Reversible, adiabatic expansion - Entropy Change

[laser1]

Homework Statement

Calculate the change in entropy of the universe

Relevant Equations

$\Delta S = \int_i^f{\frac{dQ}{T}}$

Answer for (d) is 0, answer for (e) is not.

Firstly, I don't get why (e) is not zero. It says "the same expansion" so that expansion is reversible. Reversible processes -> entropy = 0?
Secondly, part (e) seems to be the exact same as (d) so I'm not sure why it's different!

Thanks in advance

 

[Philip Koeck]

Homework Statement: Calculate the change in entropy of the universe
Relevant Equations: $\Delta S = \int_i^f{\frac{dQ}{T}}$

View attachment 351755
Answer for (d) is 0, answer for (e) is not.

Firstly, I don't get why (e) is not zero. It says "the same expansion" so that expansion is reversible. Reversible processes -> entropy = 0?
Secondly, part (e) seems to be the exact same as (d) so I'm not sure why it's different!

Thanks in advance

(d) is reversible, (e) is not. (e) is actually a free expansion.
In (d) the system's temperature changes, whereas in (e) it doesn't. That's another difference between them.

 

[laser1]

(d) is reversible, (e) is not. (e) is actually a free expansion.
In (d) the system's temperature changes, whereas in (e) it doesn't. That's another difference between them.

Ah okay, but the phrasing "same expansion" seems to suggest (e) is reversible, the same as (d), no?

 

[Philip Koeck]

Ah okay, but the phrasing "same expansion" seems to suggest (e) is reversible, the same as (d), no?

They should have written "expansion with the same initial and final volume".
(e) is clearly a free expansion so it can't be exactly the same as (d).
In (e) no work is done by the the gas, in (d) there is.

 

[Andrew Mason]

Homework Statement: Calculate the change in entropy of the universe
Relevant Equations: $\Delta S = \int_i^f{\frac{dQ}{T}}$

View attachment 351755
Answer for (d) is 0, answer for (e) is not.

Firstly, I don't get why (e) is not zero.

The problem with the question as provided is that it does not state that it is an ideal gas.
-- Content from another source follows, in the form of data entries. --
Further reactions
D-Ribose 5-phosphate => 5-Phospho-alpha-D-ribose 1-diphosphate. ATP + D-Ribose 5-phosphate <=> AMP + 5-Phospho-alpha-D-ribose 1-diphosphate (R01049, EC 2.7.6.1). Catalysed by ribose-phosphate pyrophosphokinase: prsA (BCA_0060).
1-(5'-Phosphoribosyl)-5-amino-4-imidazolecarboxamide <=> 5-Amino-4-imidazolecarboxyamide. 1-(5'-Phosphoribosyl)-5-amino-4-imidazolecarboxamide + Diphosphate <=> 5-Amino-4-imidazolecarboxyamide + 5-Phospho-alpha-D-ribose 1-diphosphate (R04378, EC 2.4.2.7). Catalysed by adenine phosphoribosyltransferase: apt_1 (BCA_4519), apt_3 (BCA_A0130), apt_4 (BCA_A0142).
Adenine => Hypoxanthine. Adenine + H2O <=> Hypoxanthine + Ammonia (R01244, EC 3.5.4.2). Catalysed by adenine deaminase: BCA_3097.
Hypoxanthine => IMP. IMP + Diphosphate <=> Hypoxanthine + 5-Phospho-alpha-D-ribose 1-diphosphate (R01132, EC 2.4.2.8). Catalysed by hypoxanthine phosphoribosyltransferase: hpt (BCA_0076), hpt2 (BCA_4958).
Adenine <=> Deoxyadenosine. Deoxyadenosine + Orthophosphate <=> Adenine + 2-Deoxy-D-ribose 1-phosphate (R02557, EC 2.4.2.1). Catalysed by purine-nucleoside phosphorylase: BCA_4198; purine-nucleoside phosphorylase: deoD.
Deoxyadenosine => dAMP. ATP + Deoxyadenosine <=> ADP + dAMP (R02089, EC 2.7.1.76). Catalysed by deoxyadenosine/deoxycytidine kinase: BCA_0021.
dAMP <=> dADP. ATP + dAMP <=> ADP + dADP (R01547, EC 2.7.4.3). Catalysed by adenylate kinase: adk.
dAMP <=> Deoxyadenosine. dAMP + H2O <=> Deoxyadenosine + Orthophosphate (R02088, EC 3.1.3.5). Catalysed by 5'-nucleotidase: BCA_4212; 5'-nucleotidase / UDP-sugar diphosphatase: BCA_3195.
Deoxyinosine <=> Hypoxanthine. Deoxyinosine + Orthophosphate <=> Hypoxanthine + 2-Deoxy-D-ribose 1-phosphate (R02748, EC 2.4.2.1). Catalysed by purine-nucleoside phosphorylase: BCA_4198; purine-nucleoside phosphorylase: deoD.
AMP <=> Adenine. AMP + Diphosphate <=> Adenine + 5-Phospho-alpha-D-ribose 1-diphosphate (R00190, EC 2.4.2.7). Catalysed by adenine phosphoribosyltransferase: apt_1, apt_3, apt_4.
Inosine => Hypoxanthine. Inosine + H2O <=> Hypoxanthine + D-Ribose (R01770, EC 3.2.2.1). Catalysed by purine nucleosidase: BCA_2968, BCA_5245, BCA_3645.
Adenosine => Adenine. Adenosine + H2O <=> Adenine + D-Ribose (R01245, EC 3.2.2.1). Catalysed by purine nucleosidase: BCA_2968, BCA_5245, BCA_3645.
Adenosine <=> Adenine. Adenosine + Orthophosphate <=> Adenine + alpha-D-Ribose 1-phosphate (R01561, EC 2.4.2.1). Catalysed by purine-nucleoside phosphorylase: BCA_4198; purine-nucleoside phosphorylase: deoD; purine-nucleoside/S-methyl-5'-thioadenosine phosphorylase / adenosine deaminase: BCA_4005.
Xanthine => Xanthosine 5'-phosphate. Xanthosine 5'-phosphate + Diphosphate <=> Xanthine + 5-Phospho-alpha-D-ribose 1-diphosphate (R02142, EC 2.4.2.22, 2.4.2.8). Catalysed by hypoxanthine phosphoribosyltransferase: hpt, hpt2; xanthine phosphoribosyltransferase: xpt (BCA_1628).
Xanthosine 5'-phosphate => Xanthosine. Xanthosine 5'-phosphate + H2O <=> Xanthosine + Orthophosphate (R02719, EC 3.1.3.5). Catalysed by 5'-nucleotidase: BCA_4212; 5'-nucleotidase / UDP-sugar diphosphatase: BCA_3195.
Xanthosine => Xanthine. Xanthosine + H2O <=> Xanthine + D-Ribose (R02143, EC 3.2.2.1). Catalysed by purine nucleosidase: BCA_2968, BCA_5245, BCA_3645.
Xanthosine <=> Xanthine. Xanthosine + Orthophosphate <=> Xanthine + alpha-D-Ribose 1-phosphate (R02297, EC 2.4.2.1). Catalysed by purine-nucleoside phosphorylase: BCA_4198; purine-nucleoside phosphorylase: deoD.
ATP => 3',5'-Cyclic AMP. ATP <=> 3',5'-Cyclic AMP + Diphosphate (R00089, EC 4.6.1.1). Catalysed by anthrax edema toxin adenylate cyclase: cya (BCA_A0128).
ATP => dATP. ATP + Formate <=> dATP + CO2 + H2O (R11634, EC 1.1.98.6). Catalysed by ribonucleoside-triphosphate reductase (formate): BCA_3696.
GMP => IMP. IMP + Ammonia + NADP+ <=> GMP + NADPH + H+ (R01134, EC 1.7.1.7). Catalysed by GMP reductase: guaC (BCA_5607).
Guanosine => Guanine. Guanosine + H2O <=> Guanine + D-Ribose (R01677, EC 3.2.2.1). Catalysed by purine nucleosidase: BCA_2968, BCA_5245, BCA_3645.
Guanine => GMP. GMP + Diphosphate <=> Guanine + 5-Phospho-alpha-D-ribose 1-diphosphate (R01229, EC 2.4.2.22, 2.4.2.8). Catalysed by hypoxanthine phosphoribosyltransferase: hpt, hpt2; xanthine phosphoribosyltransferase: xpt.
dGTP => dGMP. dGTP + H2O <=> dGMP + Diphosphate (R01855, EC 3.6.1.-). Catalysed by XTP/dITP diphosphohydrolase: rdgB (BCA_4595).
dGMP <=> Deoxyguanosine. dGMP + H2O <=> Deoxyguanosine + Orthophosphate (R01968, EC 3.1.3.5). Catalysed by 5'-nucleotidase: BCA_4212; 5'-nucleotidase / UDP-sugar diphosphatase: BCA_3195.
Deoxyguanosine <=> dGMP. ATP + Deoxyguanosine <=> ADP + dGMP (R01967, EC 2.7.1.113). Catalysed by deoxyguanosine kinase: BCA_0022.
dGMP <=> dGDP. ATP + dGMP <=> ADP + dGDP (R02090, EC 2.7.4.8). Catalysed by guanylate kinase: BCA_3971.
N6-Succino-2-amino-2'-deoxyadenylate => dZMP. N6-Succino-2-amino-2'-deoxyadenylate <=> dZMP + Fumarate (R12851, EC 4.3.2.2). Catalysed by adenylosuccinate lyase: purB.
dZMP => dZDP. dZMP + ATP <=> dZDP + ADP (R12852, EC 2.7.4.8). Catalysed by guanylate kinase: BCA_3971.
dZDP => dZTP. dZDP + ATP <=> dZTP + ADP (R12853, EC 2.7.4.6). Catalysed by nucleoside-diphosphate kinase: BCA_1574.
Deoxyguanosine <=> Guanine. Deoxyguanosine + Orthophosphate <=> Guanine + 2-Deoxy-D-ribose 1-phosphate (R01969, EC 2.4.2.1). Catalysed by purine-nucleoside phosphorylase: BCA_4198; purine-nucleoside phosphorylase: deoD.
GTP => Guanosine 3'-diphosphate 5'-triphosphate. ATP + GTP <=> AMP + Guanosine 3'-diphosphate 5'-triphosphate (R00429, EC 2.7.6.5). Catalysed by GTP diphosphokinase / guanosine-3',5'-bis(diphosphate) 3'-diphosphatase: relA (BCA_4518), BCA_2515; GTP pyrophosphokinase: BCA_1243, BCA_4456.
Guanosine 3'-diphosphate 5'-triphosphate <=> Guanosine 3',5'-bis(diphosphate). Guanosine 3'-diphosphate 5'-triphosphate + H2O <=> Guanosine 3',5'-bis(diphosphate) + Orthophosphate (R03409, EC 3.6.1.11, 3.6.1.40). Catalysed by exopolyphosphatase / guanosine-5'-triphosphate,3'-diphosphate pyrophosphatase: BCA_4102.
Guanosine 3',5'-bis(diphosphate) <=> GDP. Guanosine 3',5'-bis(diphosphate) + H2O <=> GDP + Diphosphate (R00336, EC 3.1.7.2). Catalysed by GTP diphosphokinase / guanosine-3',5'-bis(diphosphate) 3'-diphosphatase: relA, BCA_2515.
GTP => 3',5'-Cyclic GMP. GTP <=> 3',5'-Cyclic GMP + Diphosphate (R00434, EC 4.6.1.1). Catalysed by anthrax edema toxin adenylate cyclase: cya.
GTP => dGTP. GTP + Formate <=> dGTP + CO2 + H2O (R11633, EC 1.1.98.6). Catalysed by ribonucleoside-triphosphate reductase (formate): BCA_3696.
ITP => IDP. ITP + H2O <=> IDP + Orthophosphate (R00719, EC 3.6.1.73). Catalysed by inosine/xanthosine triphosphatase: BCA_4817.
IDP <=> ITP. ATP + IDP <=> ADP + ITP (R00722, EC 2.7.4.6). Catalysed by nucleoside-diphosphate kinase: BCA_1574.
ITP => IMP. ITP + H2O <=> IMP + Diphosphate (R00720, EC 3.6.1.66). Catalysed by XTP/dITP diphosphohydrolase: rdgB.
ADP-ribose => D-Ribose 5-phosphate. ADP-ribose + H2O <=> AMP + D-Ribose 5-phosphate (R01054, EC 3.6.1.13, 3.6.1.-). Catalysed by ADP-ribose diphosphatase: BCA_4206.
alpha-D-Ribose 1-phosphate <=> D-Ribose 5-phosphate (R01057, EC 5.4.2.2, 5.4.2.7). Catalysed by phosphoglucomutase: BCA_5057; phosphopentomutase: deoB (BCA_4199).
XTP => Xanthosine 5'-phosphate. XTP + H2O <=> Xanthosine 5'-phosphate + Diphosphate (R02720, EC 3.6.1.66). Catalysed by XTP/dITP diphosphohydrolase: rdgB.
dIDP <=> dITP. ATP + dIDP <=> ADP + dITP (R03530, EC 2.7.4.6). Catalysed by nucleoside-diphosphate kinase: BCA_1574.
dITP => 2'-Deoxyinosine 5'-phosphate. dITP + H2O <=> 2'-Deoxyinosine 5'-phosphate + Diphosphate (R03531, EC 3.6.1.66). Catalysed by XTP/dITP diphosphohydrolase: rdgB.
2',3'-Cyclic AMP => 3'-AMP. 2',3'-Cyclic AMP + H2O <=> 3'-AMP (R03537, EC 3.1.4.16). Catalysed by 2',3'-cyclic-nucleotide 2'-phosphodiesterase / 3'-nucleotidase: cpdB (BCA_4236), BCA_2607, BCA_3786; 2',3'-cyclic-nucleotide 2'-phosphodiesterase: BCA_3874.
3'-AMP => Adenosine. 3'-AMP + H2O <=> Adenosine + Orthophosphate (R01562, EC 3.1.3.6). Catalysed by 2',3'-cyclic-nucleotide 2'-phosphodiesterase / 3'-nucleotidase: cpdB, BCA_2607, BCA_3786.
2',3'-Cyclic GMP => Guanosine 3'-phosphate. 2',3'-Cyclic GMP + H2O <=> Guanosine 3'-phosphate (R05135, EC 3.1.4.16). Catalysed by 2',3'-cyclic-nucleotide 2'-phosphodiesterase / 3'-nucleotidase: cpdB, BCA_2607, BCA_3786; 2',3'-cyclic-nucleotide 2'-phosphodiesterase: BCA_3874.
Guanosine 3'-phosphate => Guanosine. Guanosine 3'-phosphate + H2O <=> Guanosine + Orthophosphate (R02148, EC 3.1.3.6). Catalysed by 2',3'-cyclic-nucleotide 2'-phosphodiesterase / 3'-nucleotidase: cpdB, BCA_2607, BCA_3786.
Sulfate => Adenylyl sulfate. ATP + Sulfate <=> Diphosphate + Adenylyl sulfate (R00529, EC 2.7.7.4). Catalysed by sulfate adenylyltransferase: sat (BCA_1479).
Adenylyl sulfate => 3'-Phosphoadenylyl sulfate. ATP + Adenylyl sulfate <=> ADP + 3'-Phosphoadenylyl sulfate (R00509, EC 2.7.1.25). Catalysed by adenylylsulfate kinase: cysC (BCA_1480).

If it is an ideal gas, there will be no temperature change as $\Delta U=nC_v\Delta T=0$. So the change of entropy is the change of entropy over a reversible adiabatic expansion to twice the volume ($\Delta S=0$, $T=T_a$) plus the change in entropy of a reversible heat flow into the gas at constant volume to bring the temperature up to the original 0C/273K. $\Delta S_{gas}=\int_{T_a}^{273}\frac{nC_vdT}{T}=nC_v\ln\left(\frac{273}{T_a}\right)$. One just has to determine the temperature after the adiabatic expansion $T_a$ (using the adiabatic condition and $\gamma$ of the gas). Alternatively, you could use a reversible expansion at constant temperature (constant U) and equate W and Q so $\Delta S_{gas}=\int_{V_i}^{V_f}\frac{PdV}{T}=\int_{V_i}^{V_f}\frac{nRTdV}{TV}=nR\int_{V_i}^{V_f}\frac{dV}{V}=nR\ln\left(\frac{Vf}{V_i}\right)=nR\ln(2)$. Change in entropy of the surroundings is $\Delta S=-\Delta Q_{gas}/273$

But if it is a real gas in which there are inter-molecular forces, potential energy of the molecules will increase with free expansion and temperature of the expanded gas will decrease despite the lack of work being done by the gas. So the reversible path for determining change in entropy will depend on its final temperature and heat capacity.

 

[Chestermiller]

The problem with the question as provided is that it does not state that it is an ideal gas.

If it is an ideal gas, there will be no temperature change as $\Delta U=nC_v\Delta T=0$. So the change of entropy is the change of entropy over a reversible adiabatic expansion to twice the volume ($\Delta S=0$, $T=T_a$) plus the change in entropy of a reversible heat flow into the gas at constant volume to bring the temperature up to the original 0C/273K. $\Delta S_{gas}=\int_{T_a}^{273}\frac{nC_vdT}{T}=nC_v\ln\left(\frac{273}{T_a}\right)$. One just has to determine the temperature after the adiabatic expansion $T_a$ (using the adiabatic condition and $\gamma$ of the gas).

This was an interesting illustration that all reversible paths lead to the same change in entropy, even this unusual two-step process, but I feat that this example will only serve to confuse the OP>

But if it is a real gas in which there are inter-molecular forces, potential energy of the molecules will increase with free expansion and temperature of the expanded gas will decrease despite the lack of work being done by the gas. So the reversible path for determining change in entropy will depend on its final temperature and heat capacity.

The reversible path is whatever we specify iii to be. Some reversible paths only involve the heat capacity in the ideal gas limit (which we know) as a function of temperature.